I’ve got a huge oak tree in the front yard and it is home to many squirrels.  Since I don’t want the squirrels stealing fleece to line their nests, I pin mesh laundry bags over the openings.

Here in Florida, since I wash and dry outside, scouring fleece is a winter task.  Between April and October, sometimes into November, it is so hot that you don’t want to be doing all this labor outside and the humidity is so high that the fleece just will not dry outside .  I do not have anywhere inside to hang the drying rack.  But last Sunday, it was in the mid-60s and the humidity was low.  It was spectacular weather for working outside and I had a pleasant afternoon scouring fleece.  I hope to scour the rest of my fleece by the end of January and then I’ll start processing it!

2 thoughts on “Scouring Fleece”

  1. This is great! I’m glad you didn’t burn yourself with your outdoor shower. If I had done that, the neighborhood cat would have given me the “you are so silly” look and moved out of the way of the water.

    I really should measure the temperature of my water, as we turned it down years ago when the children were young. I mostly scour entire fleeces at my sister’s place in Maine, and her water is HOT. We follow Deb Robson’s technique from her blog The Independent Stitch, generally, and do a fleece in batches of 4 – 8 ounces.
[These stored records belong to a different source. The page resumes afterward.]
A KEGG ortholog group

Pathways
- DNA replication (map03030)
- Base excision repair (map03410)
- Non-homologous end-joining (map03450)

Functional classification
- KEGG Orthology (KO) > Brite Hierarchies > Protein families: genetic information processing > DNA replication proteins
- KEGG Orthology (KO) > Brite Hierarchies > Protein families: genetic information processing > DNA repair and recombination proteins
- KEGG Orthology (KO) > Brite Hierarchies > Protein families: signaling and cellular processes > Exosome
- DNA replication proteins > Eukaryotic type > DNA Replication Elongation Factors > Other elongation factors
- DNA replication proteins > Prokaryotic type > DNA Replication Elongation Factors > Elongation factors (archaeal) > Other elongation factors
- DNA repair and recombination proteins > Eukaryotic type > SSBR (single strand breaks repair) > BER (base exicision repair) > Long Patch-BER factors
- Exosome > Exosomal proteins > Exosomal proteins of haemopoietic cells  (B-cell, T-cell, DC-cell, reticulocyte, and mast cell)

This ortholog is flap endonuclease-1.
KEGG ortholog K04799
Symbol: FEN1, RAD2
EC: 3.1.-.-

Genes in model organisms
- Homo sapiens (human): FEN1
- Mus musculus (house mouse): Fen1
- Drosophila melanogaster (fruit fly): Fen1
- Caenorhabditis elegans (nematode): crn-1
- Saccharomyces cerevisiae (budding yeast): RAD27
- Arabidopsis thaliana (thale cress): AT5G26680
- Rattus norvegicus (rat): Fen1
- Danio rerio (zebrafish): fen1, zgc:110269
- Schizosaccharomyces pombe (fission yeast): rad2
- Oryza sativa japonica (Japanese rice): FEN1B, FEN1A

Cross-references
- COG: COG0258
- GO: 0017108 0008409

References
- Guo Z et al. Nucleolar localization and dynamic roles of flap endonuclease 1 in ribosomal DNA replication and damage repair. Mol Cell Biol 28:4310-9 (2008) doi:10.1128/MCB.00200-08
- Guo Z et al. Methylation of FEN1 suppresses nearby phosphorylation and facilitates PCNA binding. Nat Chem Biol 6:766-73 (2010) doi:10.1038/nchembio.422
- (7S)-7-[([1,1'-biphenyl]-4-yl)acetyl]-7,8-dihydroimidazo[1,5-c]pyrimidin-5(6H)-one; Brucella suis [Turtaut 2014]
- (7S)-7-[[4-(7-phenylhept-1-yn-1-yl)phenyl]acetyl]-7,8-dihydroimidazo[1,5-c]pyrimidin-5(6H)-one; Brucella suis [Turtaut 2014]
- (8S)-8-[2-(biphenyl-4-yl)ethanethioyl]-7,8-dihydroimidazo[1,5-c]pyrimidine-5(6H)-thione; Mycobacterium tuberculosis [Koehler 2017]
- (S)-3-amino-1-(4-(benzyloxy)phenyl)-4-(1H-imidazol-4-yl)butan-2-one; Brucella suis [Abdo 2008]
- (S)-3-amino-1-(4-bromophenyl)-4-(1H-imidazol-4-yl)butan-2-one; Brucella suis [Abdo 2008]
- (S)-3-amino-1-(4-bromophenyl)-4-(1H-imidazol-4-yl)butan-2-one (growth of cells is inhibited in minimal medium, multiplication of cells in human macrophages is totally abolished. No biological effect in rich medium); Brucella suis [Joseph 2007]
- (S)-3-amino-1-(4-chlorophenyl)-4-(1H-imidazol-4-yl)butan-2-one; Brucella suis [Abdo 2008]
- (S)-3-amino-1-(4-chlorophenyl)-4-(1H-imidazol-4-yl)butan-2-one (growth of cells is inhibited in minimal medium, multiplication of cells in human macrophages is totally abolished. No biological effect in rich medium); Brucella suis [Joseph 2007]
- (S)-3-amino-1-(4-fluorophenyl)-4-(1H-imidazol-4-yl)butan-2-one; Brucella suis [Abdo 2008]
- (S)-3-amino-4-(1H-imidazol-4-yl)-1-(4-phenoxyphenyl)butan-2-one; Brucella suis [Abdo 2008]
- (S)-3-amino-4-(1H-imidazol-4-yl)-1-(naphthalen-2-yl)butan-2-one; Brucella suis [Abdo 2008]
- (S)-3-amino-4-(1H-imidazol-4-yl)-1-(naphthalen-2-yl)butan-2-one (growth of cells is inhibited in minimal medium, multiplication of cells in human macrophages is totally abolished. No biological effect in rich medium); Brucella suis [Joseph 2007]
- (S)-3-amino-4-(1H-imidazol-4-yl)-1-p-tolylbutan-2-one; Brucella suis [Abdo 2008]
- 1,10-phenanthroline (54% inhibition at 1 mM, 96% at 5 mM); Mycobacterium tuberculosis [Nunes 2011]
- 1,3-diiodo-5-oxo-5,6,7,8-tetrahydroimidazo[1,5-c]pyrimidine-7-carboxylic acid; Geotrichum candidum [Pahwa 2010]
- 2-(2,4-difluorophenyl)-1-[(7S)-5-sulfanylidene-5,6,7,8-tetrahydroimidazo[1,5-c]pyrimidin-7-yl]ethan-1-one; Brucella suis [Turtaut 2014]
- 2-(4-bromophenyl)-1-[(7S)-5-sulfanylidene-5,6,7,8-tetrahydroimidazo[1,5-c]pyrimidin-7-yl]ethan-1-one; Brucella suis [Turtaut 2014]
- 2-(4-chlorophenyl)-1-[(7S)-5-sulfanylidene-5,6,7,8-tetrahydroimidazo[1,5-c]pyrimidin-7-yl]ethan-1-one; Brucella suis [Turtaut 2014]
- 2-(4-methylphenyl)-1-[(7S)-5-sulfanylidene-5,6,7,8-tetrahydroimidazo[1,5-c]pyrimidin-7-yl]ethan-1-one; Brucella suis [Turtaut 2014]
- 2-([1,1'-biphenyl]-4-yl)-1-[(7S)-5-sulfanylidene-5,6,7,8-tetrahydroimidazo[1,5-c]pyrimidin-7-yl]ethan-1-one; Brucella suis [Turtaut 2014]
- 2-[4-(7-phenylhept-1-yn-1-yl)phenyl]-1-[(7S)-5-sulfanylidene-5,6,7,8-tetrahydroimidazo[1,5-c]pyrimidin-7-yl]ethan-1-one; Brucella suis [Turtaut 2014]
- 2-amino-3-(1H-imidazol-4-yl)-N'-[(E)-(4-methoxyphenyl)methylidene]propanehydrazide; Mycobacterium tuberculosis [Lunardi 2016]
- 2-amino-3-(1H-imidazol-4-yl)-N'-[(E)-(4-methylphenyl)methylidene]propanehydrazide; Mycobacterium tuberculosis [Lunardi 2016]
- 2-amino-3-(1H-imidazol-4-yl)-N'-[(E)-(4-nitrophenyl)methylidene]propanehydrazide; Mycobacterium tuberculosis [Lunardi 2016]
- 2-amino-3-(1H-imidazol-4-yl)-N'-[(E)-(4-phenoxyphenyl)methylidene]propanehydrazide; Mycobacterium tuberculosis [Lunardi 2016]
- 2-amino-3-(1H-imidazol-4-yl)-N'-[(E)-(naphthalen-2-yl)methylidene]propanehydrazide; Mycobacterium tuberculosis [Lunardi 2016]
- 2-amino-3-(1H-imidazol-4-yl)-N'-[(E)-phenylmethylidene]propanehydrazide (non-preferred name); Mycobacterium tuberculosis [Lunardi 2016]
- 2-amino-N'-[(E)-(2-hydroxyphenyl)methylidene]-3-(1H-imidazol-4-yl)propanehydrazide; Mycobacterium tuberculosis [Lunardi 2016]
- 2-amino-N'-[(E)-(4-bromophenyl)methylidene]-3-(1H-imidazol-4-yl)propanehydrazide; Mycobacterium tuberculosis [Lunardi 2016]
- 2-amino-N'-[(E)-(4-chlorophenyl)methylidene]-3-(1H-imidazol-4-yl)propanehydrazide; Mycobacterium tuberculosis [Lunardi 2016]
- 2-amino-N'-[(E)-(4-fluorophenyl)methylidene]-3-(1H-imidazol-4-yl)propanehydrazide; Mycobacterium tuberculosis [Lunardi 2016]
- 2-amino-N'-[(E)-[4-(dimethylamino)phenyl]methylidene]-3-(1H-imidazol-4-yl)propanehydrazide; Mycobacterium tuberculosis [Lunardi 2016]
- 3-(1H-imidazol-4-yl)propanoic acid; Geotrichum candidum [Pahwa 2010]
- 5-oxo-5,6,7,8-tetrahydroimidazo[1,5-c]pyrimidine-7-carboxylic acid (i.e. RJ-278); Geotrichum candidum [Pahwa 2010]
- 7,8-dihydroimidazo[1,5-c]pyrimidin-5(6H)-one; Geotrichum candidum [Pahwa 2010]
- 7,8-dihydroimidazo[1,5-c]pyrimidin-5(6H)-one (most active inhibitor); Geotrichum candidum [Pahwa 2008]
- 7-chloro-4-nitro-2,1,3-benzoxadiazole (0.1 mM, pseudo first order inactivation, binds to Cys-116 in active site); Salmonella enterica subsp. enterica serovar Typhimurium [Grubmeyer 1986]
- Ba2+ (0.5 mM, 35% inhibition); Brassica oleracea [Nagai 1991b]
- Borate (10 mM, 90% inhibition); Paenarthrobacter histidinolovorans [Adams 1954]
- Ca2+; Brassica oleracea [Nagai 1992]
- Ca2+ (0.5 mM, 64% inhibition); Brassica oleracea [Nagai 1991b]
Glutathione peroxidase 1 (GPX1, YKL026C, UniProt P36014)

Organism: Saccharomyces cerevisiae S288C
EC: 1.11.1.24, 1.11.1.9
General function: Involved in glutathione peroxidase activity
Specific function: May constitute a glutathione peroxidase-like protective system against oxidative stresses

Reactions
Hydrogen peroxide + Glutathione <=> water + Oxidized glutathione

Pathways
Glutathione metabolism (PW002395); Arachidonic acid metabolism (ec00590); Glutathione metabolism (ec00480)

Metabolites
Oxidized glutathione; Glutathione; glutathione disulfide; Hydrogen peroxide; water

Gene Ontology
Function: antioxidant activity; peroxidase activity; glutathione peroxidase activity
Process: oxidation reduction; response to stimulus; response to stress; response to oxidative stress; metabolic process

References
PMID 8196765, PMID 11445588, PMID 17322287
Ameliorative Effects of Osthole on Experimental Renal Fibrosis in vivo and in vitro by Inhibiting IL-11/ERK1/2 Signaling
Ameliorative Effects of Osthole on Experimental Renal Fibrosis in vivo and in vitro by Inhibiting IL-11/ERK1/2 Signaling. Fan Wu, et al. Front Pharmacol. 2021;12:646331. PMC8155534, F6

The putative mechanism of osthole’s ameliorative effects on renal fibrosis. In the progression of renal fibrosis, activated TGF-β signaling promotes the transcription of fibrogenic genes, like α-SMA, collagen I, fibronectin, IL-11, etc., by transcription factor Smad2/3 nuclear translocation. Meanwhile, the increased IL-11 may also enhance fibrosis proteins translation via activating IL-11/ERK1/2 signaling pathway. These processes eventually contribute to ECM deposition and fibrosis. In this study, we found that osthole has a previously unrecognized role in inhibiting IL-11/ERK1/2 signaling pathway. On the one hand, osthole can inhibit the activation of TGF-β/Smad2/3 signaling, then reducing the transcription of fibrogenic genes, and thereby ameliorating fibrosis. In this process, IL-11/ERK1/2 signaling pathway is also inhibited due to IL-11 is one of the target genes of TGF-β/Smad2/3 signaling. On the other hand, osthole can directly inhibit IL-11/ERK1/2 signaling pathway independent of TGF-β1 signaling, then decreasing the translation of fibrosis proteins, finally ameliorating fibrosis. In summary, our work demonstrated that the antifibrogenic effect of osthole is not only mediated by TGF-β/Smad2/3 signaling, but also directly mediated by IL-11/ERK1/2 signaling pathway independent of TGF-β1 signaling.

Automatic matches of the figure's words to Homo sapiens gene names (unchecked): SMAD3, SMAD2, IL11RA
Cofactor biosynthesis: Biotin biosynthesis in Phaeodactylum tricornutum CCAP 1055/1
Subsystem of iLB1027_lipid, a genome-scale metabolic model of Phaeodactylum tricornutum CCAP 1055/1. It holds 10 reactions and 8 genes.

- 2 FADH2 + Myristoyl-ACP (n-C14:0ACP) + 3 O2 => 2 FAD + 3 H2O + H+ + Heptanal + Pimeloyl-[acyl-carrier protein] in the mitochondria. Pimeloyl-[acyl-carrier protein] synthase, no gene assigned.
- L-Alanine + H+ + Pimeloyl-[acyl-carrier protein] => 8-Amino-7-oxononanoate + Acyl carrier protein + CO2 in the mitochondria. 8-amino-7-oxononanoate synthase, encoded by PHATRDRAFT_36165.
- 8-Amino-7-oxononanoate + S-Adenosyl-L-methionine => S-Adenosyl-4-methylthio-2-oxobutanoate + 7,8-Diaminononanoate in the mitochondria. Adenosylmethionine-8-amino-7-oxononanoate transaminase, encoded by PHATRDRAFT_19762.
- S-Adenosyl-4-methylthio-2-oxobutanoate + NADH => 2-Oxobutanoate + 5-Methylthioadenosine + NAD+ in the mitochondria. Amob use, no gene assigned.
- ATP + CO2 + 7,8-Diaminononanoate => ADP + Dethiobiotin + 3 H+ + Phosphate in the mitochondria. Dethiobiotin synthase (EC 6.3.3.3), encoded by PHATRDRAFT_19762.
- S-Adenosyl-L-methionine + L-Cysteine + Dethiobiotin => L-Alanine + Biotin + 5'-Deoxyadenosine + H+ + L-Methionine in the mitochondria. Biotin synthase, encoded by (PHATRDRAFT_21296 and IscS [PHATRDRAFT_34119] and PHATRDRAFT_16693) or (PHATRDRAFT_21296 and IscS [PHATRDRAFT_34119] and PHATRDRAFT_7780).
- ATP + Biotin + H+ => Biotinyl 5 AMP + Diphosphate in the mitochondria. Biotin-[acetyl-CoA-carboxylase] ligase, mitochondrial (EC 6.3.4.10, 6.2.1.11, 6.3.4.15, 6.3.4.11, 6.3.4.9), encoded by PHATRDRAFT_46706.
- Apo-carboxylase + Biotinyl 5 AMP => AMP + Holo-[carboxylase] + H+ in the mitochondria. Holocarboxylase synthestase (biotin protein ligase), encoded by PHATRDRAFT_46706.
- Apo-carboxylase + ATP + Biotin <=> AMP + Holo-[carboxylase] + Diphosphate in the chloroplast. Biotin-acetyl-CoA carboxy ligase (EC 6.2.1.11, 6.3.4.10, 6.3.4.11), encoded by PHATRDRAFT_46706 or ACC1 [Phatr3_EG01955].
- 5'-Deoxyadenosine + H2O => 5'-deoxyribose + Adenine in the cytosol. 5'-deoxyadenosine nuclosidase, no gene assigned.

Genes: PHATRDRAFT_46706, PHATRDRAFT_36165, PHATRDRAFT_19762, PHATRDRAFT_21296, IscS, PHATRDRAFT_16693, PHATRDRAFT_7780, ACC1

That’s where I learned about Unicorn’s Power Scour. I had her book and video before I bought Beth Smith’s. We use bowls with pasta strainers about the same size so we can lift the wet fiber to move it on to the next stage. At home, I only do small batches of 4 ounces at a time, and use lingerie bags in small plastic containers.

    I really need to start making better notes of everything fibery I do. In the meantime, I will continue to benefit from your work. Keep posting!

    Reply
  2. Holy cow! What a process! I’m very impressed. I bet my grandmother would be pleased to see her kitchenware out in the wild. I look forward to seeing what you do next with this project.